» **EXERCISE BRIEF**: What you return should be each line of the data containing the string "Isomerase".

(Collected data)
^^^^^^^^^^^^^^^^
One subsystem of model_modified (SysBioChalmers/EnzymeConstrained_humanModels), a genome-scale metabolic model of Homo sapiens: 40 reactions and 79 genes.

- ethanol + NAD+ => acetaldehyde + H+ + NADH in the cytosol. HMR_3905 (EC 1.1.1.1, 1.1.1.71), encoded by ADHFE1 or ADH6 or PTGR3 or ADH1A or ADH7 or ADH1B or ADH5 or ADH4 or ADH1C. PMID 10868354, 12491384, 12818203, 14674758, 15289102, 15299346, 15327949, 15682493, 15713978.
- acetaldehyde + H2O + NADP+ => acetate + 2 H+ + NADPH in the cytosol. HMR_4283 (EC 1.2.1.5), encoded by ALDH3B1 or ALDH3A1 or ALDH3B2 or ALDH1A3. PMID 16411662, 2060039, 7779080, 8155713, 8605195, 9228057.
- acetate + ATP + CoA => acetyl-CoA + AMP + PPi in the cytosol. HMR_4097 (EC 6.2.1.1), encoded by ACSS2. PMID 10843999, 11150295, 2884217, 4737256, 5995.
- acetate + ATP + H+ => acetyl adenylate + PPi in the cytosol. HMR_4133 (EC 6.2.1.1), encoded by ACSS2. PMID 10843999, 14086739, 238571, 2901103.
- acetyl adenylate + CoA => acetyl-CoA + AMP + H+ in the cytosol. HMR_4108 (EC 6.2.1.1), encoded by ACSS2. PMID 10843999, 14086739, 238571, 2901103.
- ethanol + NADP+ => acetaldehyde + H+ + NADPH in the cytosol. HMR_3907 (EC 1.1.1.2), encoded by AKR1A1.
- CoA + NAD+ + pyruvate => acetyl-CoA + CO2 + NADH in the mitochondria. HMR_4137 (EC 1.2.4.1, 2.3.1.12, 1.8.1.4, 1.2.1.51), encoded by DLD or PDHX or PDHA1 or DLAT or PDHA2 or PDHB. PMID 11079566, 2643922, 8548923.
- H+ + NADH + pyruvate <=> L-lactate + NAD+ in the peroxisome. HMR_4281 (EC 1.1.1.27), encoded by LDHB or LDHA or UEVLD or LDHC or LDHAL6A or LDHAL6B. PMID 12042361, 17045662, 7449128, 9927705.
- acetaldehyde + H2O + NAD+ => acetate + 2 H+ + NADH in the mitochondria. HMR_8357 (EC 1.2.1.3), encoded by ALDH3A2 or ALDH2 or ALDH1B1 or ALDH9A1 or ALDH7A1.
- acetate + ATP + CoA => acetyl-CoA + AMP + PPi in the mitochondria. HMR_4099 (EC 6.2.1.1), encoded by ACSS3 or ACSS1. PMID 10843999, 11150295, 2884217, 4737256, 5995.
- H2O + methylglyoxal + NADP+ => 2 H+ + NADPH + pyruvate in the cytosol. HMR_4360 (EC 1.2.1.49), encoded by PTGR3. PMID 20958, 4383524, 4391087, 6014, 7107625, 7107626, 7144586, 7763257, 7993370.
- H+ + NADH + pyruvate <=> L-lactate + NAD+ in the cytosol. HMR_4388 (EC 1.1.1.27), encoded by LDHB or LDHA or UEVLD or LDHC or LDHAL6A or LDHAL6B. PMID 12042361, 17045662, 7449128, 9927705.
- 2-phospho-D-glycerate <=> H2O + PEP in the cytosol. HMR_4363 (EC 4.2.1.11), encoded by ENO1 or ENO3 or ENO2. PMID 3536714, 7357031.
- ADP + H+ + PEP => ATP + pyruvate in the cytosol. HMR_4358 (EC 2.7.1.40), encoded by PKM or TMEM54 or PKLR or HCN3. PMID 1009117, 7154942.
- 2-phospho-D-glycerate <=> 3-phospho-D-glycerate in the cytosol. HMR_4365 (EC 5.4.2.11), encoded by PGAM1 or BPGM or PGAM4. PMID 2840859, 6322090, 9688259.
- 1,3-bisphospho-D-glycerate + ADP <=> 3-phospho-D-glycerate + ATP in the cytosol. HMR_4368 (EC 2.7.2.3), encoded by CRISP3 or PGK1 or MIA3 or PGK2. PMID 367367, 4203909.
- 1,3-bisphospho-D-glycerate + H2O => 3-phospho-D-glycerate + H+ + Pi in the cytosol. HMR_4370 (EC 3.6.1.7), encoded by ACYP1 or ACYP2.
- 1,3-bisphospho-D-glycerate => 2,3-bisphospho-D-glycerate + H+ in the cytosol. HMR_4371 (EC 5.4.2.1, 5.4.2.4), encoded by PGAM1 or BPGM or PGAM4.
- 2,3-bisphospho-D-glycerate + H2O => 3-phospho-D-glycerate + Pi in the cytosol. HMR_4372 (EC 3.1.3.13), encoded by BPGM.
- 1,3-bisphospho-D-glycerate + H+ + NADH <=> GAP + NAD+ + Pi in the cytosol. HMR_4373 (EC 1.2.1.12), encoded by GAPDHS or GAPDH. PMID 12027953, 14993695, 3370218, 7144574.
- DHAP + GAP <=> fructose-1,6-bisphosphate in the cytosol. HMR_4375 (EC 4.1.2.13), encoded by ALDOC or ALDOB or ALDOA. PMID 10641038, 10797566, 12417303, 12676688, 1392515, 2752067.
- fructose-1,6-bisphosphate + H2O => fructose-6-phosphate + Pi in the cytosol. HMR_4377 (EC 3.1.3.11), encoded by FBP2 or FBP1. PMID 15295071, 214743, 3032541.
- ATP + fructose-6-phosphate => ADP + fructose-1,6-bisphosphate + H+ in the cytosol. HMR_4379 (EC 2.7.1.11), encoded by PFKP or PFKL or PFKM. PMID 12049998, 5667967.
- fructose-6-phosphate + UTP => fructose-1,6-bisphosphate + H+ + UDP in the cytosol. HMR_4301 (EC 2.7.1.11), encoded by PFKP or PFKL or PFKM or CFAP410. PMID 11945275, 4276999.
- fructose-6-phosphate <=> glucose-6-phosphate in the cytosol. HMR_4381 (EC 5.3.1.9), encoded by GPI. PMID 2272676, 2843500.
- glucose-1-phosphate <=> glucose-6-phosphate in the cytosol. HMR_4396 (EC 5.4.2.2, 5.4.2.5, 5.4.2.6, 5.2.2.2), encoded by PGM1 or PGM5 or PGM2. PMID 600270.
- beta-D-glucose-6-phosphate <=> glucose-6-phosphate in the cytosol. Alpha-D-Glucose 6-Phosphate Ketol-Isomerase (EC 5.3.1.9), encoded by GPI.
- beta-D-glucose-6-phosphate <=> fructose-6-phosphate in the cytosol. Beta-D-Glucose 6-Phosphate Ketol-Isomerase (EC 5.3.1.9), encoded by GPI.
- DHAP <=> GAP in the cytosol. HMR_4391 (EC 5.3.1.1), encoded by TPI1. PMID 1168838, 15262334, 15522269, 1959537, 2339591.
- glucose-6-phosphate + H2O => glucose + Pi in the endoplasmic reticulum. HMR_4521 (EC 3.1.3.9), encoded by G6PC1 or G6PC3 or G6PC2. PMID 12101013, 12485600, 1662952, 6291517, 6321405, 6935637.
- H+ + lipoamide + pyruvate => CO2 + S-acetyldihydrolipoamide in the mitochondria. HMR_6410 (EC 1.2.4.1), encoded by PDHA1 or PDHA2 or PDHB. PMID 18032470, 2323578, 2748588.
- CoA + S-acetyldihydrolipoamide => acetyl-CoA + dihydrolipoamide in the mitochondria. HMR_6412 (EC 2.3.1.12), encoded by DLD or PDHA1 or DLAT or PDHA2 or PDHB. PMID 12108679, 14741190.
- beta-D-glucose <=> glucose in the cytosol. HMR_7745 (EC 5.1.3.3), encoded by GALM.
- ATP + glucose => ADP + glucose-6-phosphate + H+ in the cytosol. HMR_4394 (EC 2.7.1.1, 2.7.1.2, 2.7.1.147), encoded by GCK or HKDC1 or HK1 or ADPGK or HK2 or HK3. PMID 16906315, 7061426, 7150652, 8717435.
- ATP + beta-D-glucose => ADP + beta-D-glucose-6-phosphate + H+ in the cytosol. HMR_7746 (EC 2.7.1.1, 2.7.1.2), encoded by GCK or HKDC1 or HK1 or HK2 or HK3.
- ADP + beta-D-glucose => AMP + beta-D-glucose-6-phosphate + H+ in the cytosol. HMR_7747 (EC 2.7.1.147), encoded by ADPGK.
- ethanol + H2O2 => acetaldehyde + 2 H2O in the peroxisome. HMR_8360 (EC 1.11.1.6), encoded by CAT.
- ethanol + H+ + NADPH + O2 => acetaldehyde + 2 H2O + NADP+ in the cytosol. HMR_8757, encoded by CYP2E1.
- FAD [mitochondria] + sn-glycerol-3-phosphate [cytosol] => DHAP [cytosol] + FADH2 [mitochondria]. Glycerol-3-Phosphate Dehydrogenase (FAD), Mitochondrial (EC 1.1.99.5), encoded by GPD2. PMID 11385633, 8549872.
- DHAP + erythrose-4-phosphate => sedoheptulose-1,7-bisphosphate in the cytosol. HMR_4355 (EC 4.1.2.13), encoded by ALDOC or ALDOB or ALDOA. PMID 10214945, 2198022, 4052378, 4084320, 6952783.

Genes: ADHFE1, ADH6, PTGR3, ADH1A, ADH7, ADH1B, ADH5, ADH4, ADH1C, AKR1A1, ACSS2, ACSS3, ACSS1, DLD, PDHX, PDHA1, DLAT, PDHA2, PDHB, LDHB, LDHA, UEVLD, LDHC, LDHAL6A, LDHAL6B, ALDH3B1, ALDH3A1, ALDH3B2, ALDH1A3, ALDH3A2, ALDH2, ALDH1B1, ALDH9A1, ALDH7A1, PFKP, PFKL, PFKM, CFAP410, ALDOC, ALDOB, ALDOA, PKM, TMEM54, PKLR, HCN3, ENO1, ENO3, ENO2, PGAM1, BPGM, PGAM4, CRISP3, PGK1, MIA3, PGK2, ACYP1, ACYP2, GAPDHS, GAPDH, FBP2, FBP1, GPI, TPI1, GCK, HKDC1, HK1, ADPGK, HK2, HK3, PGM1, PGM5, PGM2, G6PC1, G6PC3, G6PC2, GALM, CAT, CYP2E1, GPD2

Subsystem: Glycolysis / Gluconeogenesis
^^^^^^^^^^^^^^^^
» **OUTPUT OF THE EXERCISE**:
- beta-D-glucose-6-phosphate <=> glucose-6-phosphate in the cytosol. Alpha-D-Glucose 6-Phosphate Ketol-Isomerase (EC 5.3.1.9), encoded by GPI.
- beta-D-glucose-6-phosphate <=> fructose-6-phosphate in the cytosol. Beta-D-Glucose 6-Phosphate Ketol-Isomerase (EC 5.3.1.9), encoded by GPI.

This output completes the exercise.